» Directions: Below is some data. Retype exactly the lines starting at the one with "Subsystem of Gut" and ending at the one with "(rxn03904), EC 2.7.8.13".
(Data excerpts)
Peptidoglycan biosynthesis in unclassified Lachnospiraceae (metagenomic species pangenome msp_0740)
Subsystem of Gut microbiome atlas model msp_0740, a genome-scale metabolic model of unclassified Lachnospiraceae (metagenomic species pangenome msp_0740). It holds 8 reactions.
The model file names no subsystems; reactions are grouped by the subsystem or pathway that their identifiers have in BiGG, VMH, KEGG or MetaCyc.

1. UDP-N-acetylmuramoyl-L-alanyl-D-glutamyl-L-lysine:alanyl-D-alanine (rxn03140), EC 6.3.2.10
   ATP + Ala-Ala + UDP-N-acetylmuramoyl-L-alanyl-D-glutamyl-L-lysine → ADP + Phosphate + H+ + UDP-N-acetylmuramoyl-L-alanyl-D-glutamyl-L-lysyl-D-alanyl-D-alanine  (cytosol)

2. UDP-N-acetylmuramoyl-L-alanyl-D-glutamyl-L-lysine:alanyl-D-alanine (rxn03141), EC 6.3.2.10
   ATP + Ala-Ala + UDP-N-acetylmuramoyl-L-alanyl-gamma-D-glutamyl-L-lysine → ADP + Phosphate + H+ + UDPMurAc(oyl-L-Ala-D-gamma-Glu-L-Lys-D-Ala-D-Ala)  (cytosol)

3. UDPMurAc(oyl-L-Ala-D-gamma-Glu-L-Lys-D-Ala-D-Ala):undecaprenyl- (rxn03903), EC 2.7.8.13
   Undecaprenylphosphate + UDPMurAc(oyl-L-Ala-D-gamma-Glu-L-Lys-D-Ala-D-Ala) ⇌ UMP + MurAc(oyl-L-Ala-D-gamma-Glu-L-Lys-D-Ala-D-Ala)-diphospho- undecaprenol  (cytosol)

4. UDPMurAc(oyl-L-Ala-D-gamma-Glu-L-Lys-D-Ala-D-Ala):undecaprenyl- (rxn03904), EC 2.7.8.13
   Undecaprenylphosphate + UDP-N-acetylmuramoyl-L-alanyl-D-glutamyl-6-carboxy-L-lysyl-D-alanyl- D-alanine ⇌ UMP + Undecaprenyl-diphospho-N-acetylmuramoyl-L-alanyl-D-glutamyl-meso-2-6-diaminopimeloyl-D-alanyl-D-alanine  (cytosol)

5. UDP-N-acetylglucosamine-N-acetylmuramyl-(pentapeptide)pyrophosphoryl-undecaprenol N-acetylglucosamine transferase (rxn03408), EC 2.4.1.227
   UDP-N-acetylglucosamine + Undecaprenyl-diphospho-N-acetylmuramoyl-L-alanyl-D-glutamyl-meso-2-6-diaminopimeloyl-D-alanyl-D-alanine ⇌ UDP + Undecaprenyl-diphospho-N-acetylmuramoyl--N-acetylglucosamine-L-ala-D-glu-meso-2-6-diaminopimeloyl-D-ala-D-ala  (cytosol)

6. UDP-N-acetylglucosamine-N-acetylmuramyl-(pentapeptide)pyrophosphoryl-undecaprenol N-acetylglucosamine transferase (rxn03933), EC 2.4.1.227
   UDP-N-acetylglucosamine + MurAc(oyl-L-Ala-D-gamma-Glu-L-Lys-D-Ala-D-Ala)-diphospho- undecaprenol ⇌ UDP + Undecaprenyl-diphospho-N-acetylmuramoyl-(N-acetylglucosamine)-L-alanyl-gamma-D-glutamyl-L-lysyl-D-alanyl-D-alanine  (cytosol)

7. Undecaprenyl-diphospho-N-acetylmuramoyl-(N-acetylglucosamine)- (rxn03407), EC 6.3.1.2
   ATP + NH3 + Undecaprenyl-diphospho-N-acetylmuramoyl-(N-acetylglucosamine)-L-alanyl-gamma-D-glutamyl-L-lysyl-D-alanyl-D-alanine → ADP + Phosphate + H+ + Undecaprenyl-diphospho-N-acetylmuramoyl-(N-acetylglucosamine)-L-alanyl-D-isoglutaminyl-L-lysyl-D-alanyl-D-alanine  (cytosol)

8. Undecaprenyl-diphosphate phosphohydrolase (rxn03901), EC 3.6.1.27
   H2O + Bactoprenyl diphosphate → Phosphate + H+ + Undecaprenylphosphate  (cytosol)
(End Data excerpts)
» Your response:
Subsystem of Gut microbiome atlas model msp_0740, a genome-scale metabolic model of unclassified Lachnospiraceae (metagenomic species pangenome msp_0740). It holds 8 reactions.
The model file names no subsystems; reactions are grouped by the subsystem or pathway that their identifiers have in BiGG, VMH, KEGG or MetaCyc.

1. UDP-N-acetylmuramoyl-L-alanyl-D-glutamyl-L-lysine:alanyl-D-alanine (rxn03140), EC 6.3.2.10
   ATP + Ala-Ala + UDP-N-acetylmuramoyl-L-alanyl-D-glutamyl-L-lysine → ADP + Phosphate + H+ + UDP-N-acetylmuramoyl-L-alanyl-D-glutamyl-L-lysyl-D-alanyl-D-alanine  (cytosol)

2. UDP-N-acetylmuramoyl-L-alanyl-D-glutamyl-L-lysine:alanyl-D-alanine (rxn03141), EC 6.3.2.10
   ATP + Ala-Ala + UDP-N-acetylmuramoyl-L-alanyl-gamma-D-glutamyl-L-lysine → ADP + Phosphate + H+ + UDPMurAc(oyl-L-Ala-D-gamma-Glu-L-Lys-D-Ala-D-Ala)  (cytosol)

3. UDPMurAc(oyl-L-Ala-D-gamma-Glu-L-Lys-D-Ala-D-Ala):undecaprenyl- (rxn03903), EC 2.7.8.13
   Undecaprenylphosphate + UDPMurAc(oyl-L-Ala-D-gamma-Glu-L-Lys-D-Ala-D-Ala) ⇌ UMP + MurAc(oyl-L-Ala-D-gamma-Glu-L-Lys-D-Ala-D-Ala)-diphospho- undecaprenol  (cytosol)

4. UDPMurAc(oyl-L-Ala-D-gamma-Glu-L-Lys-D-Ala-D-Ala):undecaprenyl- (rxn03904), EC 2.7.8.13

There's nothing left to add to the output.